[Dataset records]
⁂
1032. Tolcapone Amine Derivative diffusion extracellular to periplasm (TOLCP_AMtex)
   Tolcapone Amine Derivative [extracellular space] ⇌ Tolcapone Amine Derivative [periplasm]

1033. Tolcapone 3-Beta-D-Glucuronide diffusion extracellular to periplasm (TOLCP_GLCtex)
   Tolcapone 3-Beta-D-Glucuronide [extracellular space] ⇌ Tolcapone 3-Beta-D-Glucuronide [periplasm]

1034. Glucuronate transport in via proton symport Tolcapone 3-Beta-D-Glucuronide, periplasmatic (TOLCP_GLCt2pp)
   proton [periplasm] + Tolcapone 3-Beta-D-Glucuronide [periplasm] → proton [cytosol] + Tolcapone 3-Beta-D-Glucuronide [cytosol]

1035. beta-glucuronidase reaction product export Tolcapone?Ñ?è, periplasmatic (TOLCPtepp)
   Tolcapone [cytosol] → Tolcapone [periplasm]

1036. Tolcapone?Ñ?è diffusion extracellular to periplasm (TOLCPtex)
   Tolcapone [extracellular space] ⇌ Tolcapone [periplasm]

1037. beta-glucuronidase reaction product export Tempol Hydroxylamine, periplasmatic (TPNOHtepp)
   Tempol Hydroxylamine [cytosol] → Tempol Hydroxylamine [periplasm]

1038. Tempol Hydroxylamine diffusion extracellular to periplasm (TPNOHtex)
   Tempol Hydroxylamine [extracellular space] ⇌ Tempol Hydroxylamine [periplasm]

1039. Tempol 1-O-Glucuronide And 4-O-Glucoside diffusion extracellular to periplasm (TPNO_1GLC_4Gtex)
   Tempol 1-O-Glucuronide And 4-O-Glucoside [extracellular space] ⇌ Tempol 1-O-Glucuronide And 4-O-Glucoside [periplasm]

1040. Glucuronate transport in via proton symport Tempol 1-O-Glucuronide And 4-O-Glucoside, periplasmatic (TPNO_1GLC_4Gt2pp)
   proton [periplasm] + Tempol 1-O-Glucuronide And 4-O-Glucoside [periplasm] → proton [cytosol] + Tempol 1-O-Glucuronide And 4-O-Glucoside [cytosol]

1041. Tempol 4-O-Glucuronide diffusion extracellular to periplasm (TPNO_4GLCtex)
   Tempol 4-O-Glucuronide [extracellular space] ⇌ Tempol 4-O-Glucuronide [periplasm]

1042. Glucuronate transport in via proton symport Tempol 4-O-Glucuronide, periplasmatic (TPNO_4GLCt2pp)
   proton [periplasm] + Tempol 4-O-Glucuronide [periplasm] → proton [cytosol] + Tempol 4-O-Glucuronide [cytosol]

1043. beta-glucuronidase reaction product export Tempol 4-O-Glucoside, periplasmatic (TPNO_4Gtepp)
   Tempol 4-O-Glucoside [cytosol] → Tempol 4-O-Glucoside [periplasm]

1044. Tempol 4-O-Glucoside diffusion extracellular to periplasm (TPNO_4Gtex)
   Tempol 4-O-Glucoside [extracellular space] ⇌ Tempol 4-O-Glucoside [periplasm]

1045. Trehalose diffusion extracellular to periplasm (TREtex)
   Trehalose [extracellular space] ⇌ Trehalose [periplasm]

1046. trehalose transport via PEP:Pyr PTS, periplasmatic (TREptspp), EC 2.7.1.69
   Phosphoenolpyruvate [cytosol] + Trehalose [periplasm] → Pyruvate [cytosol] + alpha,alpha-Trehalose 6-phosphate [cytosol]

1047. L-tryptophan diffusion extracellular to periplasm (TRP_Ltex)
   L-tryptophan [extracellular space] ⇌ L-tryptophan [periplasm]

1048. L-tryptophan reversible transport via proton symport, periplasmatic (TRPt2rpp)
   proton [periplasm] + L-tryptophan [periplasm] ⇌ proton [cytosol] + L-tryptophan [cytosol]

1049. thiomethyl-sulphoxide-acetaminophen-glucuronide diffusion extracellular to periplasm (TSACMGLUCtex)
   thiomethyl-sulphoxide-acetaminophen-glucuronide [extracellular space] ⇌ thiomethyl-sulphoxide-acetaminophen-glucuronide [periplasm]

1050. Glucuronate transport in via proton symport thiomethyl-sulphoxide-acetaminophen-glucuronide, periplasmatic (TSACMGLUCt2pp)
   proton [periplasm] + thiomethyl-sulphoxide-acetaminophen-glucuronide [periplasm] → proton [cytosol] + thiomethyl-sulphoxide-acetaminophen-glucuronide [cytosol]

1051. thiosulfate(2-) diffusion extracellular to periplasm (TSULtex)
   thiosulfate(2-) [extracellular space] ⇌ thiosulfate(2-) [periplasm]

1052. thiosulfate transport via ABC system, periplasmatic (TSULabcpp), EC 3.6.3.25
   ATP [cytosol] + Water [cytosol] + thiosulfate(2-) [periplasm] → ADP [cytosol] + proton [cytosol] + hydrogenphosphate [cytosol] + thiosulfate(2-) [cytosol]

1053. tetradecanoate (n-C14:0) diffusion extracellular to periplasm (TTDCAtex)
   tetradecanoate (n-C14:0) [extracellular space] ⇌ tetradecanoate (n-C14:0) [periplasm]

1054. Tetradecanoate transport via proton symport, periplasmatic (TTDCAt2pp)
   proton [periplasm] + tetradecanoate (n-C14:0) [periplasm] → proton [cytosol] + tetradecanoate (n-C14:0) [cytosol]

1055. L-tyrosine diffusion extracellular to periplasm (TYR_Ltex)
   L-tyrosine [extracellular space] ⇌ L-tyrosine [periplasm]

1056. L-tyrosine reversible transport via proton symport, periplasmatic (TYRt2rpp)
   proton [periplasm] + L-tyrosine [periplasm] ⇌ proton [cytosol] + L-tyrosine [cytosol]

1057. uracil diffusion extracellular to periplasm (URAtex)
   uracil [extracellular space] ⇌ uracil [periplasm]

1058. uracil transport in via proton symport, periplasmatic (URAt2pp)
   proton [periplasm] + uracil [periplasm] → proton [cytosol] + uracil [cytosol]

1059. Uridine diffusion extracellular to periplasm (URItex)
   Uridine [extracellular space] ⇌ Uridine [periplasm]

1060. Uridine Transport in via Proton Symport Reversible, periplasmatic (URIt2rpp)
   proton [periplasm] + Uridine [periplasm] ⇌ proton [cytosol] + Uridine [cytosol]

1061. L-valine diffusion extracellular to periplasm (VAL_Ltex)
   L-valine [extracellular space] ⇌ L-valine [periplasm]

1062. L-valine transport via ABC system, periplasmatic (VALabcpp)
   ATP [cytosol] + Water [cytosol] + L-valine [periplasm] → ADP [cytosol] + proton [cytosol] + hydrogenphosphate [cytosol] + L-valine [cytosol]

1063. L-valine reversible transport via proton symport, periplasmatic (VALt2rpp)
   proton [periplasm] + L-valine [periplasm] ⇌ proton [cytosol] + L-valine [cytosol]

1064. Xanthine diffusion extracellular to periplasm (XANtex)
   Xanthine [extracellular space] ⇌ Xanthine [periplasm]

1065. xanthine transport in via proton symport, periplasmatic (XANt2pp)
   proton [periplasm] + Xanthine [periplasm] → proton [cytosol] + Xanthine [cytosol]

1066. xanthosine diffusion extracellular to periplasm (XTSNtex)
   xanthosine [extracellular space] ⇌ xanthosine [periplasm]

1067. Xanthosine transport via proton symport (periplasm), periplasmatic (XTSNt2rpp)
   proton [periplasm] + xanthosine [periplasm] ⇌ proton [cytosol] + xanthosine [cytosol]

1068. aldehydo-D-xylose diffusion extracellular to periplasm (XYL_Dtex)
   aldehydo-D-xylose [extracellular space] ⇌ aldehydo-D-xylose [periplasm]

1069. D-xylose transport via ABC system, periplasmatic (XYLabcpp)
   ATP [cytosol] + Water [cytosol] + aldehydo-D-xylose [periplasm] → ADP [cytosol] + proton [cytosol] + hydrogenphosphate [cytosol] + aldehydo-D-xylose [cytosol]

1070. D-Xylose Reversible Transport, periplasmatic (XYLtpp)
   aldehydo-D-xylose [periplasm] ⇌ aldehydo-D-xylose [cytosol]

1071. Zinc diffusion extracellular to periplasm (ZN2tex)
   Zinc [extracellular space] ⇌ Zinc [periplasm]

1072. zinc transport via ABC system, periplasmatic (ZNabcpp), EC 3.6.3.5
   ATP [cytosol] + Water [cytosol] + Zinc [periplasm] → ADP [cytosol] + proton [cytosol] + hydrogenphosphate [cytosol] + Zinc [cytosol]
⁂
◆ ACTION ITEM
Your task for the entries above: copy exactly the span starting with the line with "Tempol 4-O-Glucuronide [extracellular" and going on through the line with "proton [periplasm] + Tempol 4-O-Glucuronide", both lines included, and nothing else.

◆ TASK SOLUTION
   Tempol 4-O-Glucuronide [extracellular space] ⇌ Tempol 4-O-Glucuronide [periplasm]

1042. Glucuronate transport in via proton symport Tempol 4-O-Glucuronide, periplasmatic (TPNO_4GLCt2pp)
   proton [periplasm] + Tempol 4-O-Glucuronide [periplasm] → proton [cytosol] + Tempol 4-O-Glucuronide [cytosol]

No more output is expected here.